Overview

This trial is active, not recruiting.

Condition healthy
Treatments lentinan, placebo
Phase phase 1
Sponsor GlycaNova Norge AS
Collaborator Centre for clinical studies, Bergen, Norway
Start date February 2008
End date June 2008
Trial size 50 participants
Trial identifier NCT00677027, 07/02312 (SLV), 1.2006.3622 (REK)

Summary

The purpose of this study is to evaluate the safety of increasing doses of MM-10-001 and to determine the dose of MM-10-001 that enhances the immune system in normal healthy subjects.

United States No locations recruiting
Other Countries No locations recruiting

Study Design

Allocation randomized
Endpoint classification safety study
Intervention model parallel assignment
Masking double blind (subject, caregiver, investigator)
Primary purpose supportive care
Arm
(Experimental)
lentinan
Five dose levels of escalating concentrations of the test substance will be tested during the study periode. All patients will recieve each dose, which is to be taken daily for two weeks.
(Placebo Comparator)
placebo
Placebo

Primary Outcomes

Measure
Blood safety parameters
time frame: every second week

Secondary Outcomes

Measure
Cell mediated immune response and cytokine production
time frame: every second week

Eligibility Criteria

Male or female participants at least 45 years old.
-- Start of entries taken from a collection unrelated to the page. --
PDS3, phytoene desaturase 3 (Arabidopsis thaliana)
==================================================

Lipid-related gene in the LIPID MAPS Proteome Database (LMP009650). Gene ID 827061. UniProt F4JUN0, Q07356.

Synonyms: DL3145C; FCAALL.28; PDE226; PDS; PDS3; PHYTOENE DESATURASE; phytoene desaturase 3; PIGMENT DEFECTIVE 226
Summary: Encodes phytoene desaturase (phytoene dehydrogenase), an enzyme that catalyzes the desaturation of phytoene to zeta-carotene during carotenoid biosynthesis. Processed protein is localized to the plastid.
GO function: oxidoreductase activity, acting on paired donors, with incorporation or reduction of molecular oxygen (IEA)
GO process: carotenoid biosynthetic process (IEA)
Domains: Amine oxidase; Phytoene_desaturase
Phthalocyanine
KEGG compound C14077
Also called: 29H,31H-Phthalocyanine; Pigment blue 16

Properties
Formula: C32H18N8
Exact mass: 514.1654
Mol weight: 514.54

Cross-references
CAS: 574-93-6
PubChem: 854314
NIKKAJI: J34.511C
An enzyme class
Reactions measured:
- H2O + 2 2,6-Dichloroindophenol + 1,1-Dimethoxydecane <-> Unknown + 2 Reduced 2,6-dichlorophenolindophenol
- H2O + Benzaldehyde + 2 2,6-Dichloroindophenol <-> Benzoate + 2 Reduced 2,6-dichlorophenolindophenol
- H2O + 2 2,6-Dichloroindophenol + 1-Octanal <-> Octanoate + 2 Reduced 2,6-dichlorophenolindophenol

EC 1.2.99.7, aldehyde dehydrogenase (FAD-independent) (SABIO-RK enzyme)
Other names: aldehyde:acceptor oxidoreductase (FAD-independent); aldehyde oxidase; aldehyde oxidoreductase; Mop; AORDd
Class: Oxidoreductases > Acting on the aldehyde or oxo group of donors > With other acceptors
ochratoxin A biosynthetic gene cluster (FunBGCs FBGC00125)

Organism: Aspergillus carbonarius ITEM 5010
Core enzymes: HR-PKS, NRPS

Genes, in cluster order
- otaD (AUS29481.1): FAD-dependent halogenase OtaD
- otaR1 (AUS29482.1): transcription factor OtaR1
- otaC (AUS29483.1): cytochrome P450 monooxygenase OtaC
- otaB (AUS29484.1): nonribosomal peptide synthetase OtaB
- otaY: probable cyclase OtaY
- otaA (AUS29485.1): polyketide synthase OtaA

References: PMID 29324288, doi:10.1016/j.ijfoodmicro.2017.12.028
COL13A1
Organism: Homo sapiens
Protein name: Collagen alpha-1(XIII) chain

Receptors in cell-cell communication lists:
1. ITGA1+ITGB1: listed by CellPhoneDB (via LIANA), ICELLNET (via LIANA), LIANA consensus
2. ITGA10+ITGB1: listed by CellPhoneDB (via LIANA), ICELLNET (via LIANA), LIANA consensus
3. ITGA11+ITGB1: listed by CellPhoneDB (via LIANA), ICELLNET (via LIANA), LIANA consensus
4. ITGA2+ITGB1: listed by CellPhoneDB (via LIANA), ICELLNET (via LIANA), LIANA consensus
5. ITGA11 (Integrin alpha-11): listed by ConnectomeDB2025, NicheNet v2; PMID 33306155
6. ITGB1 (Integrin beta-1): listed by ConnectomeDB2025, NicheNet v2; PMID 33306155
7. ITGB1+ITGA1: listed by CellPhoneDB v5, ICELLNET v2; Adhesion by Collagen/Integrin; adhesion-adhesion; ECM interaction: COL; PMID 15147720, 26857815, 16988024, 21421911
8. ITGB1+ITGA10: listed by CellPhoneDB v5, ICELLNET v2; Adhesion by Collagen/Integrin; adhesion-adhesion; ECM interaction: COL; PMID 15147720, 26857815, 16988024, 21421911
9. ITGB1+ITGA11: listed by CellPhoneDB v5, ICELLNET v2; Adhesion by Collagen/Integrin; adhesion-adhesion; ECM interaction: COL; PMID 15147720, 26857815, 16988024, 21421911
10. ITGB1+ITGA2: listed by CellPhoneDB v5, ICELLNET v2; Adhesion by Collagen/Integrin; adhesion-adhesion; ECM interaction: COL; PMID 15147720, 26857815, 16988024, 21421911
11. ITGA1 (Integrin alpha-1): listed by NicheNet v2
12. ITGA10 (Integrin alpha-10): listed by NicheNet v2
13. ITGA2 (Integrin alpha-2): listed by NicheNet v2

Inclusion Criteria: Healthy subjects of both genders, age > 45 years old will be eligible for study. Exclusion Criteria: Subjects who: 1. Fail to give written informed consent 2. Have BMI over or equal to 30 kg/m2 3. Use corticosteroids (including inhaled steroids) or NSAIDs anti-inflammatory drugs 4. Have uncontrolled hypertension (sitting diastolic blood pressure>95 mmHg) 5. Have on-going allergy or history of anaphylactic reaction 6. Have on-going allergen specific immunotherapy 7. Are immuno-compromised (HIV infected, cancer and other disease affecting the basal immune response) 8. Have chronic inflammatory disease 9. Have diabetes (type 1 or type 2) 10. Have chronic severe renal disease (creatinine outside normal range) 11. Have chronic severe liver disease (ASAT and/or ALAT more than two times the upper limit of the normal range) 12. Have known cardiac failure 13. Have recently (less than 6 months) experienced myocardial infarction 14. Have gastrointestinal diseases (chronic gastritis, IBD, etc.) 15. Have acute or chronic pancreatitis or impaired pancreatic function, or history of pancreatitis 16. Have been vaccinated within the last three months 17. Eat diet supplement NG24 beta-glucan 18. Eat shiitake cheese 19. Have systemic fungal infection 20. Have any clinical condition that renders them unfit to participate including known/suspected drug or alcohol abuse 21. Do not fully understand the content of the informed consent 22. Pregnant and lactating women or women of childbearing potential not using adequate contraception.

Additional Information

Official title Dose Escalation Safety Study of MM-10-001
Principal investigator Snorre Ofjord, MD
Description The drug substance to be studied is a powder produced from shiitake mushroom, containing beta-glucans. The purpose of this study is to evaluate the safety of increasing doses of MM-10-001 and to determine the dose of MM-10-001 that enhances the immune system in normal healthy subjects.
Trial information was received from ClinicalTrials.gov and was last updated in May 2008.
Information provided to ClinicalTrials.gov by GlycaNova Norge AS.